■ WORK INSTRUCTION ■
Search the material below for the string "carboxyamino" and copy each line where it appears.

━━━━━━

## Tetrahydrofolate biosynthesis, GTP => THF (module M00126, complete in this genome)
1. GTP <=> Formamidopyrimidine nucleoside triphosphate. GTP + H2O <=> Formamidopyrimidine nucleoside triphosphate (R00428, EC 3.5.4.16). Catalysed by GTP cyclohydrolase IA: folE (BTHA_5052); GTP cyclohydrolase IB: folE2 (BTHA_4476).
2. Formamidopyrimidine nucleoside triphosphate <=> 2,5-Diaminopyrimidine nucleoside triphosphate. Formamidopyrimidine nucleoside triphosphate + H2O <=> 2,5-Diaminopyrimidine nucleoside triphosphate + Formate (R05046, EC 3.5.4.16). Catalysed by GTP cyclohydrolase IA: folE; GTP cyclohydrolase IB: folE2.
3. 2,5-Diaminopyrimidine nucleoside triphosphate <=> 2,5-Diamino-6-(5'-triphosphoryl-3',4'-trihydroxy-2'-oxopentyl)-amino-4-oxopyrimidine (R05048, EC 3.5.4.16). Catalysed by GTP cyclohydrolase IA: folE; GTP cyclohydrolase IB: folE2.
4. 2,5-Diamino-6-(5'-triphosphoryl-3',4'-trihydroxy-2'-oxopentyl)-amino-4-oxopyrimidine <=> 7,8-Dihydroneopterin 3'-triphosphate. 7,8-Dihydroneopterin 3'-triphosphate + H2O <=> 2,5-Diamino-6-(5'-triphosphoryl-3',4'-trihydroxy-2'-oxopentyl)-amino-4-oxopyrimidine (R04639, EC 3.5.4.16). Catalysed by GTP cyclohydrolase IA: folE; GTP cyclohydrolase IB: folE2.
5. 7,8-Dihydroneopterin 3'-triphosphate <=> Dihydroneopterin phosphate. 7,8-Dihydroneopterin 3'-triphosphate + H2O <=> Dihydroneopterin phosphate + Diphosphate (R04638, EC 3.6.1.67). Catalysed by dihydroneopterin triphosphate diphosphatase: BTHA_3421.
6. Dihydroneopterin phosphate <=> 7,8-Dihydroneopterin. Reaction R04621. No gene of this genome is placed on this step.
Alternative to steps 5-6: 7,8-Dihydroneopterin 3'-triphosphate <=> 7,8-Dihydroneopterin. 7,8-Dihydroneopterin 3'-triphosphate + 3 H2O <=> 7,8-Dihydroneopterin + 3 Orthophosphate (R04620, EC 3.1.3.1). Catalysed by alkaline phosphatase: BTHA_100, BTHA_99.
7. 7,8-Dihydroneopterin <=> 6-(Hydroxymethyl)-7,8-dihydropterin. 7,8-Dihydroneopterin <=> Glycolaldehyde + 6-(Hydroxymethyl)-7,8-dihydropterin (R03504, EC 4.1.2.25). Catalysed by 7,8-dihydroneopterin aldolase/epimerase/oxygenase: BTHA_4092.
8. 6-(Hydroxymethyl)-7,8-dihydropterin <=> 6-Hydroxymethyl-7,8-dihydropterin diphosphate. ATP + 6-(Hydroxymethyl)-7,8-dihydropterin <=> AMP + 6-Hydroxymethyl-7,8-dihydropterin diphosphate (R03503, EC 2.7.6.3). Catalysed by 2-amino-4-hydroxy-6-hydroxymethyldihydropteridine diphosphokinase: folK (BTHA_1095).
9. From the product of step 7: 6-(Hydroxymethyl)-7,8-dihydropterin <=> Dihydropteroate. 6-(Hydroxymethyl)-7,8-dihydropterin + 4-Aminobenzoate <=> Dihydropteroate + H2O (R03066, EC 2.5.1.15). Catalysed by dihydropteroate synthase: folP (BTHA_2610).
10. From the product of step 8: 6-Hydroxymethyl-7,8-dihydropterin diphosphate <=> Dihydropteroate. 6-Hydroxymethyl-7,8-dihydropterin diphosphate + 4-Aminobenzoate <=> Diphosphate + Dihydropteroate (R03067, EC 2.5.1.15). Catalysed by dihydropteroate synthase: folP.
11. Dihydropteroate <=> Dihydrofolate. ATP + Dihydropteroate + L-Glutamate <=> ADP + Orthophosphate + Dihydrofolate (R02237, EC 6.3.2.12, 6.3.2.17). Catalysed by dihydrofolate synthase / folylpolyglutamate synthase: folC (BTHA_4410).
12. Dihydrofolate <=> Tetrahydrofolate. Tetrahydrofolate + NAD+ <=> Dihydrofolate + NADH + H+ (R00936, EC 1.5.1.3). Catalysed by dihydrofolate reductase: BTHA_1461. Alternatively: Tetrahydrofolate + NADP+ <=> Dihydrofolate + NADPH + H+ (R00939, EC 1.5.1.3). Catalysed by dihydrofolate reductase: BTHA_1461.

## Citrate cycle (TCA cycle, Krebs cycle) (module M00009, complete in this genome)
1. Acetyl-CoA + Oxaloacetate <=> Citrate. Citrate + CoA <=> Acetyl-CoA + H2O + Oxaloacetate (R00351, EC 2.3.3.1, 2.3.3.5). Catalysed by citrate synthase: BTHA_3169, gltA (BTHA_4428); 2-methylcitrate synthase: BTHA_5282.
2. Citrate <=> Isocitrate. Citrate <=> cis-Aconitate + H2O (R01325, EC 4.2.1.3). Catalysed by aconitate hydratase A / 2-methylisocitrate dehydratase: acnA (BTHA_4439). Then: Isocitrate <=> cis-Aconitate + H2O (R01900, EC 4.2.1.3). Catalysed by aconitate hydratase A / 2-methylisocitrate dehydratase: acnA. Alternatively: Citrate <=> Isocitrate (R01324, EC 4.2.1.3). Catalysed by aconitate hydratase A / 2-methylisocitrate dehydratase: acnA.
3. Isocitrate <=> 2-Oxoglutarate. Isocitrate + NADP+ <=> Oxalosuccinate + NADPH + H+ (R01899, EC 1.1.1.42). Catalysed by isocitrate dehydrogenase: icd (BTHA_3162). Then: Oxalosuccinate <=> 2-Oxoglutarate + CO2 (R00268, EC 1.1.1.42). Catalysed by isocitrate dehydrogenase: icd. Alternatively: Isocitrate + NADP+ <=> 2-Oxoglutarate + CO2 + NADPH + H+ (R00267, EC 1.1.1.42). Catalysed by isocitrate dehydrogenase: icd.
4. 2-Oxoglutarate + Enzyme N6-(lipoyl)lysine => [Dihydrolipoyllysine-residue succinyltransferase] S-succinyldihydrolipoyllysine. 2-Oxoglutarate + Thiamin diphosphate <=> 3-Carboxy-1-hydroxypropyl-ThPP + CO2 (R00621, EC 1.2.4.2). Catalysed by 2-oxoglutarate dehydrogenase E1 component: sucA (BTHA_2430). Then: 3-Carboxy-1-hydroxypropyl-ThPP + Enzyme N6-(lipoyl)lysine <=> [Dihydrolipoyllysine-residue succinyltransferase] S-succinyldihydrolipoyllysine + Thiamin diphosphate (R03316, EC 1.2.4.2). Catalysed by 2-oxoglutarate dehydrogenase E1 component: sucA. Alternatively: 2-Oxoglutarate + Enzyme N6-(lipoyl)lysine <=> [Dihydrolipoyllysine-residue succinyltransferase] S-succinyldihydrolipoyllysine + CO2 (R01700, EC 1.2.4.2). Catalysed by 2-oxoglutarate dehydrogenase E1 component: sucA.
5. [Dihydrolipoyllysine-residue succinyltransferase] S-succinyldihydrolipoyllysine => Succinyl-CoA + Enzyme N6-(dihydrolipoyl)lysine. Succinyl-CoA + Enzyme N6-(dihydrolipoyl)lysine <=> CoA + [Dihydrolipoyllysine-residue succinyltransferase] S-succinyldihydrolipoyllysine (R02570, EC 2.3.1.61). Catalysed by 2-oxoglutarate dehydrogenase E2 component (dihydrolipoamide succinyltransferase): sucB (BTHA_2429).
6. Enzyme N6-(dihydrolipoyl)lysine <=> Enzyme N6-(lipoyl)lysine. Enzyme N6-(dihydrolipoyl)lysine + NAD+ <=> Enzyme N6-(lipoyl)lysine + NADH + H+ (R07618, EC 1.8.1.4). Catalysed by dihydrolipoyl dehydrogenase: lpdA (BTHA_1670), lpdA (BTHA_2428), lpdA (BTHA_5169).
7. Succinyl-CoA <=> Succinate. ATP + Succinate + CoA <=> ADP + Orthophosphate + Succinyl-CoA (R00405, EC 6.2.1.5). Catalysed by succinyl-CoA synthetase alpha subunit: sucD (BTHA_3325); succinyl-CoA synthetase beta subunit: sucC (BTHA_3326). Alternatively: Succinyl-CoA + Acetate <=> Acetyl-CoA + Succinate (R10343, EC 2.8.3.18). Catalysed by succinyl-CoA:acetate CoA-transferase: BTHA_5558.
8. Succinate <=> Fumarate. Quinone + Succinate <=> Hydroquinone + Fumarate (R02164, EC 1.3.5.1). Catalysed by succinate dehydrogenase flavoprotein subunit: sdhA (BTHA_4431); succinate dehydrogenase iron-sulfur subunit: BTHA_4726; succinate dehydrogenase cytochrome b subunit: sdhC (BTHA_4433); succinate dehydrogenase membrane anchor subunit: sdhD (BTHA_4432).
9. Fumarate <=> (S)-Malate. (S)-Malate <=> Fumarate + H2O (R01082, EC 4.2.1.2). Catalysed by fumarate hydratase, class I: BTHA_5458; fumarate hydratase, class II: fumC (BTHA_1470).
10. (S)-Malate <=> Oxaloacetate. (S)-Malate + NAD+ <=> Oxaloacetate + NADH + H+ (R00342, EC 1.1.1.37). Catalysed by malate dehydrogenase: mdh (BTHA_3580), mdh (BTHA_4435).

## De novo purine biosynthesis, PRPP + glutamine => IMP (module M00048, complete in this genome)
1. 5-Phospho-alpha-D-ribose 1-diphosphate + L-Glutamine <=> 5-Phosphoribosylamine. 5-Phosphoribosylamine + Diphosphate + L-Glutamate <=> L-Glutamine + 5-Phospho-alpha-D-ribose 1-diphosphate + H2O (R01072, EC 2.4.2.14). Catalysed by amidophosphoribosyltransferase: purF (BTHA_4407).
2. 5-Phosphoribosylamine <=> 5'-Phosphoribosylglycinamide. ATP + 5-Phosphoribosylamine + Glycine <=> ADP + Orthophosphate + 5'-Phosphoribosylglycinamide (R04144, EC 6.3.4.13). Catalysed by phosphoribosylamine---glycine ligase: purD (BTHA_2899).
3. 5'-Phosphoribosylglycinamide <=> 5'-Phosphoribosyl-N-formylglycinamide. 10-Formyltetrahydrofolate + 5'-Phosphoribosylglycinamide <=> Tetrahydrofolate + 5'-Phosphoribosyl-N-formylglycinamide (R04325, EC 2.1.2.2). Catalysed by phosphoribosylglycinamide formyltransferase 1: purN (BTHA_3148). Alternatively: Formate + ATP + 5'-Phosphoribosylglycinamide <=> ADP + Orthophosphate + 5'-Phosphoribosyl-N-formylglycinamide (R06974, EC 6.3.1.21). Catalysed by phosphoribosylglycinamide formyltransferase 2: purT (BTHA_2935).
4. 5'-Phosphoribosyl-N-formylglycinamide <=> 2-(Formamido)-N1-(5'-phosphoribosyl)acetamidine. ATP + 5'-Phosphoribosyl-N-formylglycinamide + L-Glutamine + H2O <=> ADP + Orthophosphate + 2-(Formamido)-N1-(5'-phosphoribosyl)acetamidine + L-Glutamate (R04463, EC 6.3.5.3). Catalysed by phosphoribosylformylglycinamidine synthase: purL (BTHA_1968).
5. 2-(Formamido)-N1-(5'-phosphoribosyl)acetamidine <=> Aminoimidazole ribotide. ATP + 2-(Formamido)-N1-(5'-phosphoribosyl)acetamidine <=> ADP + Orthophosphate + Aminoimidazole ribotide (R04208, EC 6.3.3.1). Catalysed by phosphoribosylformylglycinamidine cyclo-ligase: purM (BTHA_1099).
6. Aminoimidazole ribotide <=> 5-Carboxyamino-1-(5-phospho-D-ribosyl)imidazole. ATP + Aminoimidazole ribotide + HCO3- <=> ADP + Orthophosphate + 5-Carboxyamino-1-(5-phospho-D-ribosyl)imidazole (R07404, EC 6.3.4.18). Catalysed by 5-(carboxyamino)imidazole ribonucleotide synthase: purK (BTHA_3253).
7. 5-Carboxyamino-1-(5-phospho-D-ribosyl)imidazole <=> 1-(5-Phospho-D-ribosyl)-5-amino-4-imidazolecarboxylate (R07405, EC 5.4.99.18). Catalysed by 5-(carboxyamino)imidazole ribonucleotide mutase: purE (BTHA_3254).
8. 1-(5-Phospho-D-ribosyl)-5-amino-4-imidazolecarboxylate <=> 1-(5'-Phosphoribosyl)-5-amino-4-(N-succinocarboxamide)-imidazole. ATP + 1-(5-Phospho-D-ribosyl)-5-amino-4-imidazolecarboxylate + L-Aspartate <=> ADP + Orthophosphate + 1-(5'-Phosphoribosyl)-5-amino-4-(N-succinocarboxamide)-imidazole (R04591, EC 6.3.2.6). Catalysed by phosphoribosylaminoimidazole-succinocarboxamide synthase: purC (BTHA_3255).
9. 1-(5'-Phosphoribosyl)-5-amino-4-(N-succinocarboxamide)-imidazole <=> 1-(5'-Phosphoribosyl)-5-amino-4-imidazolecarboxamide. 1-(5'-Phosphoribosyl)-5-amino-4-(N-succinocarboxamide)-imidazole <=> Fumarate + 1-(5'-Phosphoribosyl)-5-amino-4-imidazolecarboxamide (R04559, EC 4.3.2.2). Catalysed by adenylosuccinate lyase: purB (BTHA_1005).
10. 1-(5'-Phosphoribosyl)-5-amino-4-imidazolecarboxamide <=> 1-(5'-Phosphoribosyl)-5-formamido-4-imidazolecarboxamide. 10-Formyltetrahydrofolate + 1-(5'-Phosphoribosyl)-5-amino-4-imidazolecarboxamide <=> Tetrahydrofolate + 1-(5'-Phosphoribosyl)-5-formamido-4-imidazolecarboxamide (R04560, EC 2.1.2.3). Catalysed by phosphoribosylaminoimidazolecarboxamide formyltransferase / IMP cyclohydrolase: purH (BTHA_1033).
11. 1-(5'-Phosphoribosyl)-5-formamido-4-imidazolecarboxamide <=> IMP. IMP + H2O <=> 1-(5'-Phosphoribosyl)-5-formamido-4-imidazolecarboxamide (R01127, EC 3.5.4.10). Catalysed by phosphoribosylaminoimidazolecarboxamide formyltransferase / IMP cyclohydrolase: purH.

━━━━━━

■ WRITTEN RESPONSE ■
6. Aminoimidazole ribotide <=> 5-Carboxyamino-1-(5-phospho-D-ribosyl)imidazole. ATP + Aminoimidazole ribotide + HCO3- <=> ADP + Orthophosphate + 5-Carboxyamino-1-(5-phospho-D-ribosyl)imidazole (R07404, EC 6.3.4.18). Catalysed by 5-(carboxyamino)imidazole ribonucleotide synthase: purK (BTHA_3253).
7. 5-Carboxyamino-1-(5-phospho-D-ribosyl)imidazole <=> 1-(5-Phospho-D-ribosyl)-5-amino-4-imidazolecarboxylate (R07405, EC 5.4.99.18). Catalysed by 5-(carboxyamino)imidazole ribonucleotide mutase: purE (BTHA_3254).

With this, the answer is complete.